Revenue Management with Costly Price Adjustments

Quantified Score

Visualization

Abstract

We consider a novel variant of the perishable inventory profit management problem faced by a firm that sells a fixed inventory over a finite horizon in the presence of price-adjustment costs. In economics literature, such price-adjustment costs are widely studied and are typically assumed to include a fixed component (e.g., advertising costs), an inventory-dependent component (e.g., inventory relabeling costs), as well as a component that depends on the magnitude of the price adjustment (e.g., cognitive and coordination managerial costs). We formulate the firm's profit management problem as a finite-horizon dynamic program in which the state of the system is described by the inventory level as well as the current price level. We derive first-order properties of the optimal value function and give a complete characterization of optimal policies for the case of ample inventory. Through a set of examples we demonstrate the complex and counterintuitive nature of optimal price-adjustment policies. Consequently, we focus on developing easily computable and implementable heuristics with demonstrably good performance.

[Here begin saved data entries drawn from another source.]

Diazoxide
Gallus gallus, Comparative Toxicogenomics Database, MeSH D003981

Interactions in context:
- Diazoxide inhibits the reaction [Acetylcholine results in increased secretion of INS protein] (PMID 12734786)
Organism: Homo sapiens

Regulation collected from pathway and interaction resources:
[this gene product] ([this gene product]) inhibits [this gene product] [BioGRID, HINT, HPRD, Lit-BM-17, SIGNOR; PMID 12121644, 11807090, 11912157, 18172500, 20880844, 17442268]
ATM (Serine-protein kinase ATM) acts on [this gene product] [SPIKE; PMID 17525332]
AURKA (Aurora kinase A) acts on [this gene product] [HPRD, PhosphoPoint; PMID 15793587]
BIRC6+RPS27A complex activates [this gene product] [SIGNOR; PMID 34199813]
BIRC6+UBA52 complex activates [this gene product] [SIGNOR; PMID 34199813]
BIRC6+UBB complex activates [this gene product] [SIGNOR; PMID 34199813]
BIRC6+UBC complex activates [this gene product] [SIGNOR; PMID 34199813]
BRD4 (Bromodomain-containing protein 4) acts on [this gene product] [HPRD, PhosphoPoint, SPIKE; PMID 16169070]
RPS27A+UBE2A complex activates [this gene product] [SIGNOR; PMID 34199813]
RPS27A+UBE2B complex activates [this gene product] [SIGNOR; PMID 34199813]
RPS27A+UBE2C complex activates [this gene product] [SIGNOR; PMID 34199813]
RPS27A+UBE2D1 complex activates [this gene product] [SIGNOR; PMID 34199813]
RPS27A+UBE2D2 complex activates [this gene product] [SIGNOR; PMID 34199813]
RPS27A+UBE2D3 complex activates [this gene product] [SIGNOR; PMID 34199813]
RPS27A+UBE2D4 complex activates [this gene product] [SIGNOR; PMID 34199813]
RPS27A+UBE2E1 complex activates [this gene product] [SIGNOR; PMID 34199813]
RPS27A+UBE2E2 complex activates [this gene product] [SIGNOR; PMID 34199813]
RPS27A+UBE2E3 complex activates [this gene product] [SIGNOR; PMID 34199813]
RPS27A+UBE2G1 complex activates [this gene product] [SIGNOR; PMID 34199813]
RPS27A+UBE2G2 complex activates [this gene product] [SIGNOR; PMID 34199813]
RPS27A+UBE2H complex activates [this gene product] [SIGNOR; PMID 34199813]
RPS27A+UBE2I complex activates [this gene product] [SIGNOR; PMID 34199813]
RPS27A+UBE2J1 complex activates [this gene product] [SIGNOR; PMID 34199813]
RPS27A+UBE2J2 complex activates [this gene product] [SIGNOR; PMID 34199813]
RPS27A+UBE2K complex activates [this gene product] [SIGNOR; PMID 34199813]
RPS27A+UBE2L3 complex activates [this gene product] [SIGNOR; PMID 34199813]
RPS27A+UBE2L5 complex activates [this gene product] [SIGNOR; PMID 34199813]
RPS27A+UBE2L6 complex activates [this gene product] [SIGNOR; PMID 34199813]
RPS27A+UBE2M complex activates [this gene product] [SIGNOR; PMID 34199813]
RPS27A+UBE2N complex activates [this gene product] [SIGNOR; PMID 34199813]
RPS27A+UBE2NL complex activates [this gene product] [SIGNOR; PMID 34199813]
RPS27A+UBE2Q1 complex activates [this gene product] [SIGNOR; PMID 34199813]
RPS27A+UBE2Q2 complex activates [this gene product] [SIGNOR; PMID 34199813]
RPS27A+UBE2R2 complex activates [this gene product] [SIGNOR; PMID 34199813]
RPS27A+UBE2S complex activates [this gene product] [SIGNOR; PMID 34199813]
RPS27A+UBE2T complex activates [this gene product] [SIGNOR; PMID 34199813]
RPS27A+UBE2U complex activates [this gene product] [SIGNOR; PMID 34199813]
RPS27A+UBE2V1 complex activates [this gene product] [SIGNOR; PMID 34199813]
RPS27A+UBE2V2 complex activates [this gene product] [SIGNOR; PMID 34199813]
RPS27A+UBE2W complex activates [this gene product] [SIGNOR; PMID 34199813]
RPS27A+UBE2Z complex activates [this gene product] [SIGNOR; PMID 34199813]
UBA52+UBE2A complex activates [this gene product] [SIGNOR; PMID 34199813]
UBA52+UBE2B complex activates [this gene product] [SIGNOR; PMID 34199813]
UBA52+UBE2C complex activates [this gene product] [SIGNOR; PMID 34199813]
UBA52+UBE2D1 complex activates [this gene product] [SIGNOR; PMID 34199813]
UBA52+UBE2D2 complex activates [this gene product] [SIGNOR; PMID 34199813]
UBA52+UBE2D3 complex activates [this gene product] [SIGNOR; PMID 34199813]
UBA52+UBE2D4 complex activates [this gene product] [SIGNOR; PMID 34199813]
UBA52+UBE2E1 complex activates [this gene product] [SIGNOR; PMID 34199813]
UBA52+UBE2E2 complex activates [this gene product] [SIGNOR; PMID 34199813]
UBA52+UBE2E3 complex activates [this gene product] [SIGNOR; PMID 34199813]
UBA52+UBE2G1 complex activates [this gene product] [SIGNOR; PMID 34199813]
UBA52+UBE2G2 complex activates [this gene product] [SIGNOR; PMID 34199813]
UBA52+UBE2H complex activates [this gene product] [SIGNOR; PMID 34199813]
UBA52+UBE2I complex activates [this gene product] [SIGNOR; PMID 34199813]
UBA52+UBE2J1 complex activates [this gene product] [SIGNOR; PMID 34199813]
UBA52+UBE2J2 complex activates [this gene product] [SIGNOR; PMID 34199813]
UBA52+UBE2K complex activates [this gene product] [SIGNOR; PMID 34199813]
UBA52+UBE2L3 complex activates [this gene product] [SIGNOR; PMID 34199813]
UBA52+UBE2L5 complex activates [this gene product] [SIGNOR; PMID 34199813]
UBA52+UBE2L6 complex activates [this gene product] [SIGNOR; PMID 34199813]
UBA52+UBE2M complex activates [this gene product] [SIGNOR; PMID 34199813]
UBA52+UBE2N complex activates [this gene product] [SIGNOR; PMID 34199813]
UBA52+UBE2NL complex activates [this gene product] [SIGNOR; PMID 34199813]
UBA52+UBE2Q1 complex activates [this gene product] [SIGNOR; PMID 34199813]
UBA52+UBE2Q2 complex activates [this gene product] [SIGNOR; PMID 34199813]
UBA52+UBE2R2 complex activates [this gene product] [SIGNOR; PMID 34199813]
UBA52+UBE2S complex activates [this gene product] [SIGNOR; PMID 34199813]
UBA52+UBE2T complex activates [this gene product] [SIGNOR; PMID 34199813]
UBA52+UBE2U complex activates [this gene product] [SIGNOR; PMID 34199813]
UBA52+UBE2V1 complex activates [this gene product] [SIGNOR; PMID 34199813]
UBA52+UBE2V2 complex activates [this gene product] [SIGNOR; PMID 34199813]
UBA52+UBE2W complex activates [this gene product] [SIGNOR; PMID 34199813]
UBA52+UBE2Z complex activates [this gene product] [SIGNOR; PMID 34199813]
UBB+UBE2A complex activates [this gene product] [SIGNOR; PMID 34199813]
UBB+UBE2B complex activates [this gene product] [SIGNOR; PMID 34199813]
UBB+UBE2C complex activates [this gene product] [SIGNOR; PMID 34199813]
UBB+UBE2D1 complex activates [this gene product] [SIGNOR; PMID 34199813]
UBB+UBE2D2 complex activates [this gene product] [SIGNOR; PMID 34199813]
UBB+UBE2D3 complex activates [this gene product] [SIGNOR; PMID 34199813]
UBB+UBE2D4 complex activates [this gene product] [SIGNOR; PMID 34199813]
UBB+UBE2E1 complex activates [this gene product] [SIGNOR; PMID 34199813]
UBB+UBE2E2 complex activates [this gene product] [SIGNOR; PMID 34199813]
UBB+UBE2E3 complex activates [this gene product] [SIGNOR; PMID 34199813]
UBB+UBE2G1 complex activates [this gene product] [SIGNOR; PMID 34199813]
UBB+UBE2G2 complex activates [this gene product] [SIGNOR; PMID 34199813]
UBB+UBE2H complex activates [this gene product] [SIGNOR; PMID 34199813]
UBB+UBE2I complex activates [this gene product] [SIGNOR; PMID 34199813]
UBB+UBE2J1 complex activates [this gene product] [SIGNOR; PMID 34199813]
UBB+UBE2J2 complex activates [this gene product] [SIGNOR; PMID 34199813]
UBB+UBE2K complex activates [this gene product] [SIGNOR; PMID 34199813]
UBB+UBE2L3 complex activates [this gene product] [SIGNOR; PMID 34199813]
UBB+UBE2L5 complex activates [this gene product] [SIGNOR; PMID 34199813]
UBB+UBE2L6 complex activates [this gene product] [SIGNOR; PMID 34199813]
UBB+UBE2M complex activates [this gene product] [SIGNOR; PMID 34199813]
UBB+UBE2N complex activates [this gene product] [SIGNOR; PMID 34199813]
UBB+UBE2NL complex activates [this gene product] [SIGNOR; PMID 34199813]
UBB+UBE2Q1 complex activates [this gene product] [SIGNOR; PMID 34199813]
UBB+UBE2Q2 complex activates [this gene product] [SIGNOR; PMID 34199813]
UBB+UBE2R2 complex activates [this gene product] [SIGNOR; PMID 34199813]
UBB+UBE2S complex activates [this gene product] [SIGNOR; PMID 34199813]
UBB+UBE2T complex activates [this gene product] [SIGNOR; PMID 34199813]
UBB+UBE2U complex activates [this gene product] [SIGNOR; PMID 34199813]
UBB+UBE2V1 complex activates [this gene product] [SIGNOR; PMID 34199813]
UBB+UBE2V2 complex activates [this gene product] [SIGNOR; PMID 34199813]
UBB+UBE2W complex activates [this gene product] [SIGNOR; PMID 34199813]
UBB+UBE2Z complex activates [this gene product] [SIGNOR; PMID 34199813]
UBC+UBE2A complex activates [this gene product] [SIGNOR; PMID 34199813]
UBC+UBE2B complex activates [this gene product] [SIGNOR; PMID 34199813]
UBC+UBE2C complex activates [this gene product] [SIGNOR; PMID 34199813]
UBC+UBE2D1 complex activates [this gene product] [SIGNOR; PMID 34199813]
UBC+UBE2D2 complex activates [this gene product] [SIGNOR; PMID 34199813]
UBC+UBE2D3 complex activates [this gene product] [SIGNOR; PMID 34199813]
UBC+UBE2D4 complex activates [this gene product] [SIGNOR; PMID 34199813]
UBC+UBE2E1 complex activates [this gene product] [SIGNOR; PMID 34199813]
UBC+UBE2E2 complex activates [this gene product] [SIGNOR; PMID 34199813]
UBC+UBE2E3 complex activates [this gene product] [SIGNOR; PMID 34199813]
UBC+UBE2G1 complex activates [this gene product] [SIGNOR; PMID 34199813]
UBC+UBE2G2 complex activates [this gene product] [SIGNOR; PMID 34199813]
UBC+UBE2H complex activates [this gene product] [SIGNOR; PMID 34199813]
UBC+UBE2I complex activates [this gene product] [SIGNOR; PMID 34199813]
UBC+UBE2J1 complex activates [this gene product] [SIGNOR; PMID 34199813]
UBC+UBE2J2 complex activates [this gene product] [SIGNOR; PMID 34199813]
UBC+UBE2K complex activates [this gene product] [SIGNOR; PMID 34199813]
UBC+UBE2L3 complex activates [this gene product] [SIGNOR; PMID 34199813]
UBC+UBE2L5 complex activates [this gene product] [SIGNOR; PMID 34199813]
UBC+UBE2L6 complex activates [this gene product] [SIGNOR; PMID 34199813]
UBC+UBE2M complex activates [this gene product] [SIGNOR; PMID 34199813]
UBC+UBE2N complex activates [this gene product] [SIGNOR; PMID 34199813]
UBC+UBE2NL complex activates [this gene product] [SIGNOR; PMID 34199813]
UBC+UBE2Q1 complex activates [this gene product] [SIGNOR; PMID 34199813]
UBC+UBE2Q2 complex activates [this gene product] [SIGNOR; PMID 34199813]
UBC+UBE2R2 complex activates [this gene product] [SIGNOR; PMID 34199813]
UBC+UBE2S complex activates [this gene product] [SIGNOR; PMID 34199813]
UBC+UBE2T complex activates [this gene product] [SIGNOR; PMID 34199813]
UBC+UBE2U complex activates [this gene product] [SIGNOR; PMID 34199813]
UBC+UBE2V1 complex activates [this gene product] [SIGNOR; PMID 34199813]
UBC+UBE2V2 complex activates [this gene product] [SIGNOR; PMID 34199813]
UBC+UBE2W complex activates [this gene product] [SIGNOR; PMID 34199813]
UBC+UBE2Z complex activates [this gene product] [SIGNOR; PMID 34199813]
USP7 (Ubiquitin C-terminal hydrolase 7) activates [this gene product] [BioGRID, SIGNOR; PMID 17442268]
Signalling regulators without a cited paper, each activates [this gene product]: AKT1 [Wang]
STAT6 (Signal transducer and activator of transcription 6) regulates transcription of [this gene product] [PAZAR; PMID 21828071]
hsa-miR-26b-5p targets the mRNA of [this gene product] [miRecords; PMID 20831567]
Binding partners, no direction known: EEF1G [HPRD, SPIKE; PMID 16169070]; GABBR1 [HPRD, SPIKE; PMID 16169070]; ITGAE [HPRD, SPIKE; PMID 16169070]; UBE2D1 [HINT, HuRI, Lit-BM-17, SPIKE; PMID 11807090, 20388495, 22285184, 19549727]; UBE2D2 [HINT, HuRI, Lit-BM-17, SPIKE; PMID 11807090, 11912157, 19182791, 29643511, 19549727]; UBE2D3 [HINT, Lit-BM-17, SPIKE; PMID 11912157, 23268447, 19549727]; UBE2E3 [HuRI, SPIKE; PMID 19549727]; UBE2N [HINT, Lit-BM-17; PMID 23268447, 19549727]; WDR47 [HPRD, SPIKE; PMID 16169070]

Intercellular roles and location: intracellular

Target: CHFR
Identifier: Q96EP1
Protein name: E3 ubiquitin-protein ligase CHFR
# Histone-lysine N-methyltransferase complex, KMT2D variant
Organism: Homo sapiens
Complex Portal accession: CPX-7104
Also called: ASCOM complex; MLL3 methyltransferase complex; MLL complex
Assembly: Heterodecamer

Histone lysine methyltransferase complex which methylates lysine-4 on the histone H3 tail at important regulatory regions in the genome and thus modulates chromatin structures and DNA accessibility. Distinct H3K4 methylation states are recognized by chromatin reader modules leading to specific transcription outcomes.

Properties: The KMT2D SET domain adopts a conformation that is inefficient in catalysis, but interaction with the RBBP5-ASH2L module results in a conformational change which enhances enzymatic activity. DPY30 functions through ASH2L intrinsically disordered regions to stabilize ASH2L-nucleosome core particle (NCP) interactions and restrict the rotational dynamics of the complex on the NCP.

Gene Ontology: histone methyltransferase activity (H3-K4 specific) (GO:0042800); nucleosome binding (GO:0031491); MLL3/4 complex (GO:0044666)

Components:
- zinc(2+) (CHEBI:29105), 1 copy
- KMT2D (Histone-lysine N-methyltransferase 2D, UniProt O14686), 1 copy
- KDM6A (Lysine-specific demethylase 6A, UniProt O15550), 1 copy
- WDR5 (WD repeat-containing protein 5, UniProt P61964), 1 copy
- NCOA6 (Nuclear receptor coactivator 6, UniProt Q14686), 1 copy
- RBBP5 (Retinoblastoma-binding protein 5, UniProt Q15291), 1 copy
- PAXIP1 (PAX-interacting protein 1, UniProt Q6ZW49), 1 copy
- PAGR1 (PAXIP1-associated glutamate-rich protein 1, UniProt Q9BTK6), 1 copy
- DPY30 (Protein dpy-30 homolog, UniProt Q9C005), 2 copies
- ASH2L (Set1/Ash2 histone methyltransferase complex subunit ASH2, UniProt Q9UBL3), 1 copy

Disease: Kabuki syndrome [MONDO:0016512]: a rare multiple congenital anomalies/neurodevelopmental disorder characterized by five major features: intellectual disability (typically mild to moderate), visceral malformations (frequently congenital heart defects), persistence of fetal fingertip pads, post-natal short stature, skeletal anomalies (brachymesophalangy, brachydactyly V, spinal column abnormalities and fifth digit clinodactyly) and specific facial features (arched and broad eyebrows, long palpebral fissures, eversion of the lower eyelid, large prominent, cupped ears, depressed nasal tip and short columella). Various additional features are frequently observed.; Cancer [MONDO:0004992]: a tumor composed of atypical neoplastic, often pleomorphic cells that invade other tissues. Malignant neoplasms often metastasize to distant anatomic sites and may recur after excision. The most common malignant neoplasms are carcinomas (adenocarcinomas or squamous cell carcinomas), Hodgkin and non-Hodgkin lymphomas, leukemias, melanomas, and sarcomas.
EC: 2.1.1.354
Rhea reactions: RHEA:60260
PDB structures: 3uvk, 4erq, 4RIQ
Evidence: biological system reconstruction evidence based on inference from background scientific knowledge used in manual assertion (ECO:0005547)
References: PMID 31804488, PMID 23508102, PMID 25998713, PMID 26886794, PMID 17500065, PMID 22266653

To this end, we develop and solve a fluid model based on the original stochastic dynamics and propose three fluid-based heuristic policies. We derive expressions for the expected profit generated by each one of these heuristics when applied to the stochastic problem and derive sufficient conditions for the asymptotic optimality of the policies when the initial inventory levels and planning horizons are proportionally scaled up. We test the performance of the heuristics in a numerical study and demonstrate a robust, near-optimal performance of one of the heuristics (which we call the “Fluid Time” heuristic) for a wide range of problem parameters. Finally, we demonstrate the importance of proper accounting of price-adjustment costs in several alternative business settings.